* **What you will do**: Where the records below show a line containing "22. isotetradecanoyl-cardiolipin synthase, EC", start copying; end with the line containing "MetaNetX MNXR80558", and copy it too.

* **Materials provided**:
Organism: Mus musculus (translated from human by orthology)
Evidence: text mining, prediction, high-throughput screens or automatic expansion of pathway diagrams; not curated as such by hand

Text-mined or predicted regulation:
Transcription factors without a cited paper, each regulates transcription of [this gene product]: Ar, Hif1a, Pax6, Usf1 [RegNetwork, TRED, DoRothEA confidence D]; Cebpa, Ctcf, E2f1, Egr1, Hnf4a, Znf263 [PAZAR, DoRothEA confidence D]; Ep300 [ENCODE-distal]
Phosphorylation at Ser394 by Mapk14 [PhosphoNetworks]

Target: Map4k2
Identifier: Q61161
Protein name: Mitogen-activated protein kinase kinase kinase kinase 2
[Interactions and regulation (reference wiring, genes placed by orthology)]
IL6 activates IL6ST.
102450184 [IFNA]/102451131 [IFNA]/102462379 [IFNA] activates the complex of IFNAR2 + IFNAR1.
102449532 [TNF] activates TNFRSF1A and TNFRSF1B.
112546360 [CCL1] activates ACKR4.
106731635 [CXCL5_6] activates 102452532 [CXCR2].
102453911 [IL8] group (102453911 [IL8], 102454150 [IL8], 102454632 [IL8], 102454894 [IL8]) activates 102452532 [CXCR2].
IL7 activates the complex of IL7R + IL2RG.
IL11 activates IL6ST.
IL12A/IL12B activates the complex of IL12RB2 + IL12RB1.
102450014 [IFNK] activates the complex of IFNAR2 + IFNAR1.
102450893 [IFNE] activates the complex of IFNAR2 + IFNAR1.
IFNG activates the complex of IFNGR2 + IFNGR1.
LTA activates TNFRSF1A and TNFRSF1B.
FASLG activates FAS.
TGFB2 is linked to the complex of TGFBR1 + TGFBR2/102457599 [TGFBR2] (relation type not given).
TGFB3 is linked to the complex of TGFBR1 + TGFBR2/102457599 [TGFBR2] and the complex of ACVRL1 + TGFBR2/102457599 [TGFBR2] (relation type not given).
BMP2 activates the complex of BMPR1A + ACVR2A, the complex of BMPR1A + ACVR2B, the complex of BMPR1A + BMPR2, the complex of ACVR2A + BMPR1B, the complex of BMPR1B + ACVR2B and the complex of BMPR2 + BMPR1B.
BMP4 activates the complex of BMPR1A + ACVR2A, the complex of BMPR1A + ACVR2B, the complex of BMPR1A + BMPR2, the complex of ACVR2A + BMPR1B, the complex of BMPR1B + ACVR2B and the complex of BMPR2 + BMPR1B.
GDF5 activates the complex of BMPR1A + ACVR2A, the complex of BMPR1A + ACVR2B, the complex of BMPR1A + BMPR2, the complex of ACVR2A + BMPR1B, the complex of BMPR1B + ACVR2B and the complex of BMPR2 + BMPR1B.
CCL22 activates CCR4.
102463713 [CCL5] activates CCR4.
102444332 [CXCL10] activates CXCR3/106731970 [CXCR3].
IL15 activates the complex of IL2RG + IL2RB.
EBI3 activates IL6ST.
IL1B activates the complex of IL1RAP + 102463929 [IL1R1] and IL1R2.
TNFSF10 activates TNFRSF10B/102462633 [TNFRSF10A_B].
GDF2 is linked to the complex of ACVRL1 + ACVR2A and the complex of ACVRL1 + BMPR2 (relation type not given).
BMP10 is linked to the complex of ACVRL1 + ACVR2A and the complex of ACVRL1 + BMPR2 (relation type not given).
GDF7 activates the complex of BMPR1A + ACVR2A, the complex of BMPR1A + ACVR2B, the complex of BMPR1A + BMPR2, the complex of ACVR2A + BMPR1B, the complex of BMPR1B + ACVR2B and the complex of BMPR2 + BMPR1B.
102461350 [CXCL13] activates CXCR3/106731970 [CXCR3] and CXCR5.
CXCL12 activates CXCR4 and ACKR3.
CLCF1 activates the complex of CNTFR + LIFR + IL6ST.
CNTF activates the complex of CNTFR + LIFR + IL6ST.
CTF1/102462786 [CTF2] activates the complex of LIFR + IL6ST.
LIF activates the complex of LIFR + IL6ST.
IL18 activates the complex of IL18RAP + IL18R1.
EDA activates EDAR.
EDA activates EDA2R.
NGF activates NGFR/102462804 [NGFR].
GDF10 is linked to the complex of ACVR1B + ACVR2A (relation type not given).
GDF11 is linked to the complex of TGFBR1 + ACVR2A, the complex of TGFBR1 + ACVR2B, the complex of ACVR1B + ACVR2A and the complex of ACVR1B + ACVR2B (relation type not given).
TNFSF11 activates TNFRSF11B and TNFRSF11A.
102454093 [TNFSF12] activates TNFRSF12A.
TNFSF8 activates TNFRSF8.
INHBA is linked to the complex of ACVR1B + ACVR2A and the complex of ACVR1B + ACVR2B (relation type not given).
INHBB is linked to the complex of ACVR1B + ACVR2A, the complex of ACVR1B + ACVR2B, the complex of ACVR1C + ACVR2A and the complex of ACVR1C + ACVR2B (relation type not given).
GDF1 is linked to the complex of ACVR1B + ACVR2A, the complex of ACVR1B + ACVR2B, the complex of ACVR1C + ACVR2A and the complex of ACVR1C + ACVR2B (relation type not given).
102462468 [NODAL] is linked to the complex of ACVR1B + ACVR2A, the complex of ACVR1B + ACVR2B, the complex of ACVR1C + ACVR2A and the complex of ACVR1C + ACVR2B (relation type not given).
MSTN activates the complex of TGFBR1 + ACVR2B and the complex of ACVR1B + ACVR2B.
BMP5 activates the complex of ACVR2A + ACVR1, the complex of ACVR1 + ACVR2B, the complex of BMPR2 + ACVR1, the complex of BMPR1A + ACVR2A, the complex of BMPR1A + ACVR2B, the complex of BMPR1A + BMPR2, the complex of BMPR1B + ACVR2A, the complex of BMPR1B + ACVR2B and the complex of BMPR2 + BMPR1B.
BMP6 activates the complex of ACVR2A + ACVR1, the complex of ACVR1 + ACVR2B, the complex of BMPR2 + ACVR1, the complex of BMPR1A + ACVR2A, the complex of BMPR1A + ACVR2B, the complex of BMPR1A + BMPR2, the complex of BMPR1B + ACVR2A, the complex of BMPR1B + ACVR2B and the complex of BMPR2 + BMPR1B.
BMP7 activates the complex of ACVR2A + ACVR1, the complex of ACVR1 + ACVR2B, the complex of BMPR2 + ACVR1, the complex of BMPR1A + ACVR2A, the complex of BMPR1A + ACVR2B, the complex of BMPR1A + BMPR2, the complex of BMPR1B + ACVR2A, the complex of BMPR1B + ACVR2B and the complex of BMPR2 + BMPR1B.
102461383 [BMP8] activates the complex of ACVR2A + ACVR1, the complex of ACVR1 + ACVR2B, the complex of BMPR2 + ACVR1, the complex of BMPR1A + ACVR2A, the complex of BMPR1A + ACVR2B, the complex of BMPR1A + BMPR2, the complex of BMPR1B + ACVR2A, the complex of BMPR1B + ACVR2B and the complex of BMPR2 + BMPR1B.
102457828 [XCL] activates XCR1.
IL10/102453958 [IL10] activates the complex of IL10RB + IL10RA.
102463706 [IL17F]/102463955 [IL17F] activates IL17RA.
TNFSF18 activates TNFRSF18.
GDF9 is linked to the complex of ACVR1B + BMPR2 (relation type not given).
CCL20 activates CCR6.
CX3CL1 activates CX3CR1.
GH1 activates GHR.
IL22 activates the complex of IL10RB + IL22RA1.
IL26 activates the complex of IL20RA + IL10RB.
IL16 activates CD4.
CSF3 activates CSF3R.
IL34 activates CSF1R.
CSF1 activates CSF1R.
# Cyanoamino acid metabolism - Rickettsia endosymbiont of Cimex lectularius
KEGG pathway rex00460
Organism: Rickettsia endosymbiont of Cimex lectularius (Prokaryotes > Bacteria > Alphaproteobacteria > Rickettsia)
Class: Metabolism > Metabolism of other amino acids

Reactions
Dhurrin => (S)-4-Hydroxymandelonitrile. Dhurrin + H2O <=> (S)-4-Hydroxymandelonitrile + beta-D-Glucose (R10035, EC 3.2.1.21). Catalysed by beta-glucosidase: LF884_01760.
Glycine <=> L-Serine. 5,10-Methylenetetrahydrofolate + Glycine + H2O <=> Tetrahydrofolate + L-Serine (R00945, EC 2.1.2.1). Catalysed by glycine hydroxymethyltransferase: LF884_03460.
Prunasin => Mandelonitrile. Prunasin + H2O <=> Mandelonitrile + D-Glucose (R02558, EC 3.2.1.21). Catalysed by beta-glucosidase: LF884_01760.
Amygdalin => Prunasin. Prunasin + D-Glucose <=> Amygdalin + H2O (R02985, EC 3.2.1.21). Catalysed by beta-glucosidase: LF884_01760.
Lotaustralin => (2R)-2-Hydroxy-2-methylbutanenitrile. Lotaustralin + H2O <=> (2R)-2-Hydroxy-2-methylbutanenitrile + beta-D-Glucose (R10039, EC 3.2.1.21). Catalysed by beta-glucosidase: LF884_01760.
Linamarin => Acetone cyanohydrin. Linamarin + H2O <=> Acetone cyanohydrin + beta-D-Glucose (R10040, EC 3.2.1.21). Catalysed by beta-glucosidase: LF884_01760.
# ibuprofen pharmacokinetics pathway

Organism: Chlorocebus sabaeus
Source: Rat Genome Database Pathway Ontology annotations
Evidence codes: ISO sequence orthology

The pathway of processing - absorption, distribution, metabolism or elimination - of ibuprofen. The drug is used in the treatment of pain and inflammation. Genetic variations can result in changes in the availability of the drug.

Genes annotated directly: ISO from SMPDB (18):
- CYP2C19 (cytochrome P450 family 2 subfamily C member 19)
- CYP2C8 (cytochrome P450 family 2 subfamily C member 8)
- CYP2C9 (cytochrome P450 family 2 subfamily C member 9)
- CYP3A4 (cytochrome P450 family 3 subfamily A member 4)
- DNAJB11 (DnaJ heat shock protein family (Hsp40) member B11)
- ERP29 (endoplasmic reticulum protein 29)
- HSP90B1 (heat shock protein 90 beta family member 1)
- HSPA5 (heat shock protein family A (Hsp70) member 5)
- HYOU1 (hypoxia up-regulated 1)
- PDIA2 (protein disulfide isomerase family A member 2)
- PDIA4 (protein disulfide isomerase family A member 4)
- PDIA6 (protein disulfide isomerase family A member 6)
- PPIB (peptidylprolyl isomerase B)
- PTGS1 (prostaglandin-endoperoxide synthase 1)
- PTGS2 (prostaglandin-endoperoxide synthase 2)
- SDF2L1 (stromal cell derived factor 2 like 1)
- SLC22A6 (solute carrier family 22 member 6)
- SLC22A8 (solute carrier family 22 member 8)

Identifier: PW:0001469
Parent terms: is a ibuprofen drug pathway
One subsystem of AGORA2 Desulfovibrio sp 3 1 syn3, a genome-scale metabolic model of Desulfovibrio sp 3 1 syn3, version 2.01: 137 reactions and 20 genes.

1. 14-methyl-hexa-decanoyl-ACP[acyl-carrier-protein] transferase, EC 2.3.1.180
   14-methyl-hexa-decanoyl-ACP + CoA <-> acyl carrier protein + fa12coa,Anteiso-C17:0 CoA Anteisoheptadecanoyl-CoA  (cytosol)
   Genes: 457398.5.peg.1572 or 457398.5.peg.1584 or 457398.5.peg.2286
   MetaNetX MNXR53361

2. 2-methylbutanoyl-CoA[acyl-carrier-protein] transferase, EC 2.3.1.180
   2-methylbutanoyl-CoA(4-) + acyl carrier protein <-> 2-methylbutanoyl-ACP,2-methylbutyryl-ACP + CoA  (cytosol)
   Genes: 457398.5.peg.1572 or 457398.5.peg.1584 or 457398.5.peg.2286
   MetaNetX MNXR53357

3. 12-methyl-tetra-decanoyl-ACP[acyl-carrier-protein] transferase, EC 2.3.1.180
   12-methyl-tetra-decanoyl-ACP + CoA <-> acyl carrier protein + fa4coa,Anteiso-C15:0 CoA Anteisopentadecanoyl-CoA  (cytosol)
   Genes: 457398.5.peg.1572 or 457398.5.peg.1584 or 457398.5.peg.2286
   MetaNetX MNXR53360

4. 2-methylpropionyl-CoA[acyl-carrier-protein] transferase, EC 2.3.1.180
   acyl carrier protein + isobutyryl-CoA(4-) <-> 2-methylpropionyl-ACP,isobutyryl-ACP + CoA  (cytosol)
   Genes: 457398.5.peg.1572 or 457398.5.peg.1584 or 457398.5.peg.2286
   MetaNetX MNXR53359

5. 14-methyl-pentadecanoyl-ACP[acyl-carrier-protein] transferase, EC 2.3.1.180
   14-methyl-pentadecanoyl-ACP + CoA <-> acyl carrier protein + fa6coa,Iso-C16:0 CoA Isohexadecanoyl-CoA  (cytosol)
   Genes: 457398.5.peg.1572 or 457398.5.peg.1584 or 457398.5.peg.2286
   MetaNetX MNXR53365

6. 15-methyl-hexa-decanoyl-ACP[acyl-carrier-protein] transferase, EC 2.3.1.180
   15-methyl-hexa-decanoyl-ACP + CoA <-> acyl carrier protein + fa11coa, Iso-C17:0 CoA Isoheptadecanoyl-CoA  (cytosol)
   Genes: 457398.5.peg.1572 or 457398.5.peg.1584 or 457398.5.peg.2286
   MetaNetX MNXR53363

7. 13-methyl-tetra-decanoyl-ACP[acyl-carrier-protein] transferase, EC 2.3.1.180
   13-methyl-tetra-decanoyl-ACP + CoA <-> acyl carrier protein + fa3coa,Iso-C15:0 CoA Isopentadecanoyl-CoA  (cytosol)
   Genes: 457398.5.peg.1572 or 457398.5.peg.1584 or 457398.5.peg.2286
   MetaNetX MNXR53362

8. 12-methyl-tridecanoyl-ACP[acyl-carrier-protein] transferase, EC 2.3.1.180
   12-methyl-tridecanoyl-ACP + CoA <-> acyl carrier protein + fa1coa,Iso-C14:0 CoA Isotetradecanoyl-CoA  (cytosol)
   Genes: 457398.5.peg.1572 or 457398.5.peg.1584 or 457398.5.peg.2286
   MetaNetX MNXR53364

9. 3-methylbutanoyl-CoA[acyl-carrier-protein] transferase, EC 2.3.1.180
   acyl carrier protein + Isovaleryl-CoA <-> 3-methylbutanoyl-ACP,isovaleryl-ACP + CoA  (cytosol)
   Genes: 457398.5.peg.1572 or 457398.5.peg.1584 or 457398.5.peg.2286
   MetaNetX MNXR53358

10. hexadecanoyl-ACP[acyl-carrier-protein] transferase, EC 2.3.1.180
   CoA + Palmitoyl-ACP (n-C16:0ACP) <-> acyl carrier protein + Palmitoyl-CoA (n-C16:0CoA)  (cytosol)
   Genes: 457398.5.peg.1572 or 457398.5.peg.1584 or 457398.5.peg.2286
   MetaNetX MNXR78083

11. stearyl-ACP[acyl-carrier-protein] transferase, EC 2.3.1.180
   CoA + Octadecanoyl-ACP (n-C18:0ACP) <-> acyl carrier protein + Stearoyl-CoA (n-C18:0CoA)  (cytosol)
   Genes: 457398.5.peg.1572 or 457398.5.peg.1584 or 457398.5.peg.2286
   MetaNetX MNXR53368

12. tetradecanoyl-ACP[acyl-carrier-protein] transferase, EC 2.3.1.180
   CoA + Myristoyl-ACP (n-C14:0ACP) <-> acyl carrier protein + Tetradecanoyl-CoA (n-C14:0CoA)  (cytosol)
   Genes: 457398.5.peg.1572 or 457398.5.peg.1584 or 457398.5.peg.2286
   MetaNetX MNXR53366

13. myristoyl-1-acylglycerol-3-phosphate O-acyltransferase, EC 2.3.1.51
   1-tetradecanoyl-sn-glycerol 3-phosphate + Tetradecanoyl-CoA (n-C14:0CoA) -> CoA + 1,2-ditetradecanoyl-sn-glycerol 3-phosphate  (cytosol)
   Genes: 457398.5.peg.1904 or 457398.5.peg.2054
   MetaNetX MNXR94333

14. CDP-diacylglycerol synthetase (n-C14:0), EC 2.7.7.41
   CTP + H+ + 1,2-ditetradecanoyl-sn-glycerol 3-phosphate -> CDP-1,2-ditetradecanoylglycerol + Diphosphate  (cytosol)
   Genes: 457398.5.peg.186 or 457398.5.peg.2055
   MetaNetX MNXR82152

15. Phosphatidylglycerol synthase (n-C14:0), EC 2.7.8.5
   CDP-1,2-ditetradecanoylglycerol + Glycerol 3-phosphate -> CMP + H+ + Phosphatidylglycerophosphate (ditetradecanoyl, n-C14:0)  (cytosol)
   Genes: 457398.5.peg.1930 or 457398.5.peg.2052
   MetaNetX MNXR69693

16. phosphatidylglycerol phosphate phosphatase (n-C14:0), EC 3.1.3.27
   H2O + Phosphatidylglycerophosphate (ditetradecanoyl, n-C14:0) -> Phosphatidylglycerol (ditetradecanoyl, n-C14:0) + phosphate  (cytosol)
   Genes: 457398.5.peg.1163
   MetaNetX MNXR94243

17. myristoyl-cardiolipin synthase, EC 2.7.8.-
   2 Phosphatidylglycerol (ditetradecanoyl, n-C14:0) <-> cardiolipin (tetratetradecanoyl, n-C14:0) + Glycerol  (cytosol)
   Genes: 457398.5.peg.616
   MetaNetX MNXR94338

18. palmitoyl-cardiolipin synthase, EC 2.7.8.-
   2 Phosphatidylglycerol (dihexadecanoyl, n-C16:0) <-> cardiolipin (tetrahexadecanoyl, n-C16:0) + Glycerol  (cytosol)
   Genes: 457398.5.peg.616
   MetaNetX MNXR80553

19. stearoyl-cardiolipin synthase, EC 2.7.8.-
   2 Phosphatidylglycerol (dioctadecanoyl, n-C18:0) <-> cardiolipin (tetraoctadecanoyl, n-C18:0) + Glycerol  (cytosol)
   Genes: 457398.5.peg.616
   MetaNetX MNXR80555

20. anteisopentadecanoyl-cardiolipin synthase, EC 2.7.8.-
   2 Phosphatidylglycerol (12-methyl-tetradecanoyl, anteiso-C15) <-> cardiolipin (12-methyl-tetradecanoyl, anteiso-C15) + Glycerol  (cytosol)
   Genes: 457398.5.peg.616
   MetaNetX MNXR80560

21. anteisoheptadecanoyl-cardiolipin synthase, EC 2.7.8.-
   2 Phosphatidylglycerol (14-methyl-hexadecanoyl, anteiso-C17) <-> cardiolipin (14-methyl-hexadecanoyl, anteiso-C17) + Glycerol  (cytosol)
   Genes: 457398.5.peg.616
   MetaNetX MNXR80557

22. isotetradecanoyl-cardiolipin synthase, EC 2.7.8.-
   2 Phosphatidylglycerol (12-methyltridecanoyl, iso-C14) <-> cardiolipin (12-methyl-tridecanoyl, iso-C14) + Glycerol  (cytosol)
   Genes: 457398.5.peg.616
   MetaNetX MNXR80558

23. isopentadecanoyl-cardiolipin synthase, EC 2.7.8.-
   2 Phosphatidylglycerol (13-methyltetradecanoyl, iso-C15) <-> cardiolipin (13-methyl-tetradecanoyl, iso-C15) + Glycerol  (cytosol)
   Genes: 457398.5.peg.616
   MetaNetX MNXR80559

24. isohexadecanoyl-cardiolipin synthase, EC 2.7.8.-
   2 Phosphatidylglycerol (14-methylpentadecanoyl, iso-C16) <-> cardiolipin (14-methyl-pentadecanoyl, iso-C16) + Glycerol  (cytosol)
   Genes: 457398.5.peg.616
   MetaNetX MNXR80561

25. isoheptadecanoyl-cardiolipin synthase, EC 2.7.8.-
   2 Phosphatidylglycerol (15-methyl-hexadecanoyl, iso-C17) <-> cardiolipin (15-methyl-hexadecanoyl, iso-C17) + Glycerol  (cytosol)
   Genes: 457398.5.peg.616
   MetaNetX MNXR80556

26. Glycerol dehydrogenase, EC 1.1.1.6
   Glycerol + NAD+ -> glycerone + H+ + NADH  (cytosol)
   Genes: 457398.5.peg.590
   MetaNetX MNXR69172

27. Glycerol Kinase, EC 2.7.1.30
   ATP + Glycerol -> ADP + Glycerol 3-phosphate + H+  (cytosol)
   Genes: 457398.5.peg.45
   Rhea 21647; KEGG R00847; MetaNetX MNXR100348

28. glycerol-3-phosphate acyltransferase (C12:0), EC 2.3.1.15
   Dodecanoyl-ACP (n-C12:0ACP) + Glycerol 3-phosphate -> 1-acyl-sn-glycerol 3-phosphate(2-) + acyl carrier protein  (cytosol)
   Genes: 457398.5.peg.1739 and 457398.5.peg.789
   MetaNetX MNXR55513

* **Solution to the exercise**:
22. isotetradecanoyl-cardiolipin synthase, EC 2.7.8.-
   2 Phosphatidylglycerol (12-methyltridecanoyl, iso-C14) <-> cardiolipin (12-methyl-tridecanoyl, iso-C14) + Glycerol  (cytosol)
   Genes: 457398.5.peg.616
   MetaNetX MNXR80558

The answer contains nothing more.